→ WHAT TO PRODUCE: Lines to restate from the data below: from the one containing "H2O + citraconate(2-) ⇌ D-erythro-3-methylmalate(2-)" to the one containing "(2S)-2-isopropylmalate(2-) ⇌ 2-isopropylmaleate(2-)", both included. Give them again exactly, and only them.

→ Saved data entries:
#####

One subsystem of Path2Models BMID000000142783, a genome-scale metabolic model of Listeria monocytogenes SLCC2755: 24 reactions and 11 genes.
The model assigns no subsystems; reactions are grouped by the KEGG pathway of their KEGG reaction. Arrows are two-way because the pipeline did not curate directions.

1. R03898, EC 4.2.1.35
   H2O + citraconate(2-) ⇌ D-erythro-3-methylmalate(2-)  (intracellular)
   Genes: LMOSLCC2755_2042 or LMOSLCC2755_2043
   KEGG R03898

2. (2R,3S)-3-methylmalate:NAD+ oxidoreductase, EC 1.1.1.85, 1.1.1.n5
   NADH(2-) + CO(2) + 2-oxobutanoate ⇌ D-erythro-3-methylmalate(2-) + NAD(+)  (intracellular)
   Genes: LMOSLCC2755_2041
   KEGG R00994

3. 3-Isopropylmalate:NAD+ oxidoreductase, EC 1.1.1.85
   H(+) + NADH(2-) + (2S)-2-isopropyl-3-oxosuccinate(2-) ⇌ NAD(+) + (2R,3S)-3-isopropylmalate(2-)  (intracellular)
   Genes: LMOSLCC2755_2041
   KEGG R04426

4. 3-Isopropylmalate hydro-lyase, EC 4.2.1.33
   (2R,3S)-3-isopropylmalate(2-) ⇌ 2-isopropylmaleate(2-) + H2O  (intracellular)
   Genes: LMOSLCC2755_2042 or LMOSLCC2755_2043
   KEGG R04001

5. 2-Isopropylmalate hydro-lyase, EC 4.2.1.33
   (2S)-2-isopropylmalate(2-) ⇌ 2-isopropylmaleate(2-) + H2O  (intracellular)
   Genes: LMOSLCC2755_2042 or LMOSLCC2755_2043
   KEGG R03968

6. L-leucine:NAD+ oxidoreductase (deaminating), EC 1.4.1.9
   H(+) + NADH(2-) + NH4(+) + 4-methyl-2-oxopentanoate ⇌ L-leucine zwitterion + H2O + NAD(+)  (intracellular)
   Genes: LMOSLCC2755_0980
   KEGG R01088

7. L-Leucine:2-oxoglutarate aminotransferase, EC 2.6.1.42, 2.6.1.6, 2.6.1.67
   4-methyl-2-oxopentanoate + L-glutamate ⇌ L-leucine zwitterion + 2-oxoglutarate  (intracellular)
   Genes: LMOSLCC2755_0980
   KEGG R01090

8. L-Valine:2-oxoglutarate aminotransferase, EC 2.6.1.42, 2.6.1.6
   3-methyl-2-oxobutanoate + L-glutamate ⇌ L-valine zwitterion + 2-oxoglutarate  (intracellular)
   Genes: LMOSLCC2755_0980
   KEGG R01214

9. L-Isoleucine:2-oxoglutarate aminotransferase, EC 2.6.1.42, 2.6.1.67
   2-oxoglutarate + L-isoleucine zwitterion ⇌ (S)-3-methyl-2-oxovalerate + L-glutamate  (intracellular)
   Genes: LMOSLCC2755_0980
   KEGG R02199

10. (R)-2,3-Dihydroxy-3-methylpentanoate hydro-lyase, EC 4.2.1.9
   H2O + (S)-3-methyl-2-oxovalerate ⇌ (2R,3R)-2,3-dihydroxy-3-methylpentanoate  (intracellular)
   Genes: LMOSLCC2755_2036
   KEGG R05070

11. (R)-2,3-Dihydroxy-3-methylpentanoate:NADP+ oxidoreductase (isomerizing), EC 1.1.1.86
   H(+) + (R)-3-hydroxy-3-methyl-2-oxopentanoate + NADPH ⇌ (2R,3R)-2,3-dihydroxy-3-methylpentanoate + NADP(+)  (intracellular)
   Genes: LMOSLCC2755_2039
   KEGG R05068

12. (R)-2,3-Dihydroxy-3-methylbutanoate:NADP+ oxidoreductase (isomerizing), EC 1.1.1.86
   H(+) + 3-hydroxy-3-methyl-2-oxobutanoate + NADPH ⇌ NADP(+) + 2,3-dihydroxy-3-methylbutanoate  (intracellular)
   Genes: LMOSLCC2755_2039
   KEGG R04440

13. 2,3-Dihydroxy-3-methylbutanoate hydro-lyase, EC 4.2.1.9
   2,3-dihydroxy-3-methylbutanoate ⇌ H2O + 3-methyl-2-oxobutanoate  (intracellular)
   Genes: LMOSLCC2755_2036
   KEGG R01209, R04441

14. acetyl-CoA:3-methyl-2-oxobutanoate C-acetyltransferase (thioester-hydrolysing, carboxymethyl-forming), EC 2.3.3.13, 4.1.3.12
   H2O + acetyl-CoA(4-) + 3-methyl-2-oxobutanoate ⇌ H(+) + CoA + (2S)-2-isopropylmalate(2-)  (intracellular)
   Genes: LMOSLCC2755_2040
   KEGG R01213

15. L-Valine:pyruvate aminotransferase, EC 2.6.1.66
   3-methyl-2-oxobutanoate + L-alanine zwitterion ⇌ L-valine zwitterion + pyruvate  (intracellular)
   Genes: LMOSLCC2755_0980
   KEGG R01215

16. pyruvate:2-oxobutanoate acetaldehydetransferase (decarboxylating), EC 2.2.1.6, 4.1.3.18
   H(+) + 2-oxobutanoate + pyruvate ⇌ (S)-2-hydroxy-2-ethyl-3-oxobutanoate + CO(2)  (intracellular)
   Genes: LMOSLCC2755_2037 or LMOSLCC2755_2038 or LMOSLCC2755_2059
   KEGG R08648

17. (S)-2-Aceto-2-hydroxybutanoate:NADP+ oxidoreductase (isomerizing), EC 1.1.1.86, 5.4.99.3
   (S)-2-hydroxy-2-ethyl-3-oxobutanoate ⇌ (R)-3-hydroxy-3-methyl-2-oxopentanoate  (intracellular)
   Genes: LMOSLCC2755_2039
   KEGG R05069

18. pyruvate:pyruvate acetaldehydetransferase (decarboxylating), EC 2.2.1.6, 4.1.3.18
   H(+) + 2 pyruvate ⇌ CO(2) + 2-acetyllactate  (intracellular)
   Genes: LMOSLCC2755_2037 or LMOSLCC2755_2038 or LMOSLCC2755_2059
   KEGG R00006, R00226

19. 2-Acetolactate methylmutase, EC 1.1.1.86, 5.4.99.3
   3-hydroxy-3-methyl-2-oxobutanoate ⇌ 2-acetyllactate  (intracellular)
   Genes: LMOSLCC2755_2039
   KEGG R03052, R05071

20. R01652, EC 1.1.1.85
   H(+) + (2S)-2-isopropyl-3-oxosuccinate(2-) ⇌ CO(2) + 4-methyl-2-oxopentanoate  (intracellular)
   Genes: LMOSLCC2755_2041
   KEGG R01652

21. L-Valine:NAD+ oxidoreductase(deaminating), EC 1.4.1.23, 1.4.1.9
   H(+) + NADH(2-) + NH4(+) + 3-methyl-2-oxobutanoate ⇌ L-valine zwitterion + H2O + NAD(+)  (intracellular)
   Genes: LMOSLCC2755_0980
   KEGG R01434

22. L-Isoleucine:NAD+ oxidoreductase(deaminating), EC 1.4.1.9
   H2O + L-isoleucine zwitterion + NAD(+) ⇌ H(+) + NADH(2-) + NH4(+) + (S)-3-methyl-2-oxovalerate  (intracellular)
   Genes: LMOSLCC2755_0980
   KEGG R02196

23. L-threonine ammonia-lyase (2-oxobutanoate-forming), EC 4.3.1.19
   NH4(+) + 2-oxobutanoate ⇌ L-threonine zwitterion  (intracellular)
   Genes: LMOSLCC2755_2044
   KEGG R00996

24. (R)-2-Methylmalate hydro-lyase, EC 4.2.1.35
   H2O + citraconate(2-) ⇌ D-citramalate(2-)  (intracellular)
   Genes: LMOSLCC2755_2042 or LMOSLCC2755_2043
   KEGG R03896

Subsystem: Valine, leucine and isoleucine biosynthesis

#####

→ EXERCISE OUTPUT:
   H2O + citraconate(2-) ⇌ D-erythro-3-methylmalate(2-)  (intracellular)
   Genes: LMOSLCC2755_2042 or LMOSLCC2755_2043
   KEGG R03898

2. (2R,3S)-3-methylmalate:NAD+ oxidoreductase, EC 1.1.1.85, 1.1.1.n5
   NADH(2-) + CO(2) + 2-oxobutanoate ⇌ D-erythro-3-methylmalate(2-) + NAD(+)  (intracellular)
   Genes: LMOSLCC2755_2041
   KEGG R00994

3. 3-Isopropylmalate:NAD+ oxidoreductase, EC 1.1.1.85
   H(+) + NADH(2-) + (2S)-2-isopropyl-3-oxosuccinate(2-) ⇌ NAD(+) + (2R,3S)-3-isopropylmalate(2-)  (intracellular)
   Genes: LMOSLCC2755_2041
   KEGG R04426

4. 3-Isopropylmalate hydro-lyase, EC 4.2.1.33
   (2R,3S)-3-isopropylmalate(2-) ⇌ 2-isopropylmaleate(2-) + H2O  (intracellular)
   Genes: LMOSLCC2755_2042 or LMOSLCC2755_2043
   KEGG R04001

5. 2-Isopropylmalate hydro-lyase, EC 4.2.1.33
   (2S)-2-isopropylmalate(2-) ⇌ 2-isopropylmaleate(2-) + H2O  (intracellular)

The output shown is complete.